A COVID-19 global pandemic is an unprecedented event that has disrupted the entire planet at blazing speed. Within months, half the planet has had its economic, social and commercial activities frozen. We have seen a collapse in global equities markets and the cratering of the oil market. Well, what about gold? As the ultimate haven of wealth, gold is expected to play an important role in the ever-shifting economic landscape. Let’s look at hove the COVID-19 pandemic impacts the gold price forecast.
A Run on Physical Gold
Toilet paper and hand sanitizer aren’t the only things that have been hoarded. Banks have reported a run on cash and gold dealers have seen a depletion of their physical gold inventory. In times of uncertainty and panic, physical gold begins to disappear at great speed. Since we are experiencing one of the fastest and greatest economic upheavals of all time, people are looking to get their hands on gold.
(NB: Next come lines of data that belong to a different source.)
Phytohormone action > abscisic acid (49):
- lotjagi6g1v0062800
- lotjagi4g1v0328500
- lotjagi6g1v0058900
- lotjagi1g1v0280600
- lotjagi6g1v0322500
- lotjagi6g1v0079900
- lotjagi3g1v0285300
- lotjagi5g1v0040900
- lotjagi5g1v0048000
- lotjagi3g1v0054500
- lotjagi5g1v0334200
- lotjagi2g1v0073800
- lotjagi2g1v0064600
- lotjagi5g1v0028200
- lotjagi1g1v0368800
- lotjagi3g1v0145900
- lotjagi1g1v0171900
- lotjagi3g1v0288100
- lotjagi3g1v0183200
- lotjagi4g1v0003400
- lotjagi4g1v0246400
- lotjagi5g1v0166600
- lotjagi1g1v0549800
- lotjagi4g1v0105000
- lotjagi3g1v0113800
- lotjagi3g1v0108600
- lotjagi2g1v0332400
- lotjagi1g1v0074000
- lotjagi1g1v0059700
- lotjagi1g1v0445700
- lotjagi2g1v0308900
- lotjagi4g1v0074200
- lotjagi3g1v0393800
- lotjagi2g1v0196900
- lotjagi5g1v0049500
- lotjagi4g1v0359900
- lotjagi3g1v0198000
- lotjagi2g1v0348400
- lotjagi4g1v0141900
- lotjagi2g1v0401800
- lotjagi6g1v0228400
- lotjagi1g1v0673100
- lotjagi4g1v0082000
- lotjagi3g1v0304700
- lotjagi3g1v0539300
- lotjagi1g1v0060000
- lotjagi3g1v0056900
- lotjagi4g1v0184600
- lotjagi1g1v0059900

Phytohormone action > signalling peptides (130):
- lotjagi1g1v0026800_lc
- lotjagi1g1v0050200
- lotjagi1g1v0107800
- lotjagi1g1v0123000_lc
- lotjagi1g1v0158900
- lotjagi1g1v0219700
- lotjagi1g1v0275900
- lotjagi1g1v0335800
- lotjagi1g1v0359600_lc
- lotjagi1g1v0385100
- lotjagi1g1v0387300_lc
- lotjagi1g1v0412800
- lotjagi1g1v0412900
- lotjagi1g1v0429000
- lotjagi1g1v0458500
- lotjagi1g1v0502700
- lotjagi1g1v0515000_lc
- lotjagi1g1v0583300
- lotjagi1g1v0594100
- lotjagi1g1v0602000
- lotjagi1g1v0633200
- lotjagi1g1v0649000_lc
- lotjagi1g1v0665100
- lotjagi1g1v0668500
- lotjagi1g1v0766200
- lotjagi1g1v0770800
- lotjagi2g1v0123500
- lotjagi2g1v0250700
- lotjagi2g1v0259600
- lotjagi2g1v0267700
- lotjagi2g1v0289700
- lotjagi2g1v0290600
- lotjagi2g1v0292300
- lotjagi2g1v0366800
- lotjagi2g1v0399700
- lotjagi2g1v0399800_lc
- lotjagi2g1v0402200
- lotjagi2g1v0412700
- lotjagi2g1v0413200
- lotjagi2g1v0424400
- lotjagi2g1v0457200
- lotjagi2g1v0460000
- lotjagi3g1v0008400
- lotjagi3g1v0027200
- lotjagi3g1v0036700
- lotjagi3g1v0049900
- lotjagi3g1v0062000
- lotjagi3g1v0078000
- lotjagi3g1v0154000
- lotjagi3g1v0206900
- lotjagi3g1v0242200
- lotjagi3g1v0246500_lc
- lotjagi3g1v0278300
- lotjagi3g1v0321800
- lotjagi3g1v0329500
- lotjagi3g1v0332200
- lotjagi3g1v0364300_lc
- lotjagi3g1v0406300
- lotjagi3g1v0422500
- lotjagi3g1v0442600
- lotjagi3g1v0447800
- lotjagi3g1v0449330
- lotjagi3g1v0449360
- lotjagi3g1v0454200
- lotjagi3g1v0454300
- lotjagi3g1v0472100
- lotjagi3g1v0489800
- lotjagi3g1v0544300
- lotjagi3g1v0552200
- lotjagi4g1v0006800
- lotjagi4g1v0018600
- lotjagi4g1v0057600
- lotjagi4g1v0062000
- lotjagi4g1v0065900
- lotjagi4g1v0081800
- lotjagi4g1v0090900
- lotjagi4g1v0099300
- lotjagi4g1v0099700
- lotjagi4g1v0099800
- lotjagi4g1v0106500
- lotjagi4g1v0106600
- lotjagi4g1v0127600
- lotjagi4g1v0230900
- lotjagi4g1v0231900
- lotjagi4g1v0238000
- lotjagi4g1v0241000
- lotjagi4g1v0251200
- lotjagi4g1v0257800
- lotjagi4g1v0263200
- lotjagi4g1v0266300
- lotjagi4g1v0271900_lc
- lotjagi4g1v0331200_lc
- lotjagi4g1v0370600
- lotjagi4g1v0405600
- lotjagi5g1v0005800
- lotjagi5g1v0005900
- lotjagi5g1v0045400
- lotjagi5g1v0211700
- lotjagi5g1v0224600
- lotjagi5g1v0268400
- lotjagi5g1v0279800_lc
- lotjagi5g1v0286300
- lotjagi5g1v0289600
- lotjagi5g1v0296900
- lotjagi5g1v0303100
- lotjagi5g1v0308600
- lotjagi5g1v0310800
- lotjagi5g1v0325200
- lotjagi5g1v0326900_lc
- lotjagi5g1v0354700
- lotjagi6g1v0041000_lc
- lotjagi6g1v0062700
- lotjagi6g1v0092600
- lotjagi6g1v0123100_lc
- lotjagi6g1v0139400
- lotjagi6g1v0155800
- lotjagi6g1v0155900
- lotjagi6g1v0160600
- lotjagi6g1v0161600
- lotjagi6g1v0178800
- lotjagi6g1v0208500
- lotjagi6g1v0246000
- lotjagi6g1v0246100
- lotjagi6g1v0258600
- lotjagi6g1v0271100
- lotjagi6g1v0291300
- lotjagi6g1v0291500
- lotjagi6g1v0291600
- lotjagi6g1v0310800
- lotjagi6g1v0327900
AGORA2 Jeddahella massiliensis OL 1: Pyrimidine catabolism
Organism: Jeddahella massiliensis OL 1
11 reactions and 8 genes.
Reactions are grouped by the subsystem they have in other AGORA2 strains.

reaction | equation | compartment | EC | gene rule | PMID
Cytosine Deaminase | cytosine + H2O + H+ => Ammonium + uracil | cytoplasm | 3.5.4.1 | Jeddahella_massiliensis_OL_1.RAST.CDS.1394 | -
Pyrimidine-Nucleoside Phosphorylase (Uracil) | phosphate + Uridine <=> alpha-D-Ribose 1-phosphate + uracil | cytoplasm | 2.4.2.2, 2.4.2.3 | Jeddahella_massiliensis_OL_1.RAST.CDS.1520 | -
pyrimidine nucleoside phosphorylase cytosine | cytosine + alpha-D-Ribose 1-phosphate <=> Cytidine + phosphate | cytoplasm | 2.4.2.2 | Jeddahella_massiliensis_OL_1.RAST.CDS.1520 | -
Cytidine Deaminase | Cytidine + H2O + H+ => Ammonium + Uridine | cytoplasm | 3.5.4.5 | Jeddahella_massiliensis_OL_1.RAST.CDS.1521 | -
DCMP Deaminase | dCMP + H2O + H+ <=> dUMP + Ammonium | cytoplasm | 3.5.4.12 | Jeddahella_massiliensis_OL_1.RAST.CDS.1973 | -
Deoxycytidine Deaminase | Deoxycytidine + H2O + H+ => Deoxyuridine + Ammonium | cytoplasm | 3.5.4.5 | Jeddahella_massiliensis_OL_1.RAST.CDS.1521 | -
Dihydropyrimidinase (5, 6-Dihydrouracil) | 5,6-dihydrouracil + H2O => N-carbamoyl-beta-alaninate + H+ | cytoplasm | 3.5.2.2 | Jeddahella_massiliensis_OL_1.RAST.CDS.1365 | -
Dihydropyrimidinase (Dihydrothymine) | 5,6-dihydrothymine + H2O => 3-Ureidoisobutyrate + H+ | cytoplasm | 3.5.2.2 | Jeddahella_massiliensis_OL_1.RAST.CDS.1365 | -
DUTP Diphosphatase | dUTP + H2O => dUMP + H+ + Diphosphate | cytoplasm | 3.6.1.-, 3.6.1.23, 3.6.1.9 | Jeddahella_massiliensis_OL_1.RAST.CDS.1716 or Jeddahella_massiliensis_OL_1.RAST.CDS.2012 | -
5-Methylcytosine aminohydrolase | 5-Methylcytosine + H2O + H+ => Ammonium + Thymine | cytoplasm | 3.5.4.1 | Jeddahella_massiliensis_OL_1.RAST.CDS.1394 | -
P1,P4-Bis(5-nucleosyl)-tetraphosphate nucleotidohydrolase | H2O + P1,P4-Bis(5-uridyl) tetraphosphate; UppppU <=> 2 H+ + UMP + UTP | cytoplasm | 3.6.1.17 | Jeddahella_massiliensis_OL_1.RAST.CDS.2171 | -

Genes: Jeddahella_massiliensis_OL_1.RAST.CDS.1394, Jeddahella_massiliensis_OL_1.RAST.CDS.1521, Jeddahella_massiliensis_OL_1.RAST.CDS.1973, Jeddahella_massiliensis_OL_1.RAST.CDS.1365, Jeddahella_massiliensis_OL_1.RAST.CDS.1716, Jeddahella_massiliensis_OL_1.RAST.CDS.2012, Jeddahella_massiliensis_OL_1.RAST.CDS.1520, Jeddahella_massiliensis_OL_1.RAST.CDS.2171
# DNA replication - Limihaloglobus sulfuriphilus
KEGG pathway pbas03030
Organism: Limihaloglobus sulfuriphilus (Prokaryotes > Bacteria > Planctomycetota > Limihaloglobus)
Only part of this genome's gene assignments is listed here.
Class: Genetic Information Processing > Replication and repair

[Genes]
* ligA (SMSP2_02823): DNA ligase [K01972; EC 6.5.1.2]
* dnaC (SMSP2_00441): Replicative DNA helicase [K02314; EC 5.6.2.3]
* dnaG (SMSP2_00545): DNA primase [K02316; EC 2.7.7.101]
* polA (SMSP2_00747): DNA polymerase I [K02335; EC 2.7.7.7]
* dnaE (SMSP2_00247): DNA polymerase III subunit alpha [K02337; EC 2.7.7.7]
* dnaN (SMSP2_02492): DNA polymerase III subunit beta [K02338; EC 2.7.7.7]
* SMSP2_00978: DNA polymerase III subunit delta [K02340; EC 2.7.7.7]
* dnaX_1 (SMSP2_00424): DNA polymerase III subunit gamma/tau [K02341; EC 2.7.7.7]
* dnaX_2 (SMSP2_00753): DNA polymerase III subunit gamma/tau [K02343; EC 2.7.7.7]
* ssb (SMSP2_00438): single-strand DNA-binding protein [K03111]
* rnhA (SMSP2_02500): Ribonuclease HI [K03469; EC 3.1.26.4]
Organism: Manihot esculenta
Source: MapMan bin assignment (MapMan store resource 540)

Mannan synthase activities (9):
LOC110602563 LOC110613319 LOC110615734 LOC110620183 LOC110620457 LOC110622621 LOC110624591 LOC110626608 manes.09g059800

Mannan accessory protein (2):
- LOC110602981 (protein MANNAN SYNTHESIS-RELATED 2)
- LOC110611462 (protein MANNAN SYNTHESIS-RELATED 2)

Galactoglucomannan galactosyltransferase (2):
LOC110627299, LOC110630251

MapMan bin: Cell wall organisation > hemicellulose > heteromannan > biosynthesis
Identifier: 21.2.3.1
Parent terms: is a Cell wall organisation > hemicellulose > heteromannan
Child terms with annotated genes: Cell wall organisation > hemicellulose > heteromannan > biosynthesis > mannan synthase activities (9); Cell wall organisation > hemicellulose > heteromannan > biosynthesis > mannan biosynthesis accessory protein (2); Cell wall organisation > hemicellulose > heteromannan > biosynthesis > galactoglucomannan galactosyltransferase (MUCI10) (2)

This will naturally cause a rise in the price of the precious metal. Plus, this run on physical gold can also cause the premium speed on physical gold to widen. Simply put, you could expect to pay well over gold’s spot price to put a gold coin or gold bullion in your hands. You will want to stay on top of the latest gold forecast to know if this run on physical gold will continue.
Gold Outperformance of Equities
During bear markets, you can always expect gold to outperform equities. That doesn’t always mean that gold will go into a bull market. However, you can expect gold to lose less money than equities, allowing you to preserve your wealth. Right now, gold appears to be rising slowly, and while the gold price in Canada per gram has been fluctuating, it will be hard to forecast exactly what gold will do. However, it is a near certainty that gold will outperform equities in the intermediate to long term while the COVID-19 pandemic is disrupting the world’s commerce.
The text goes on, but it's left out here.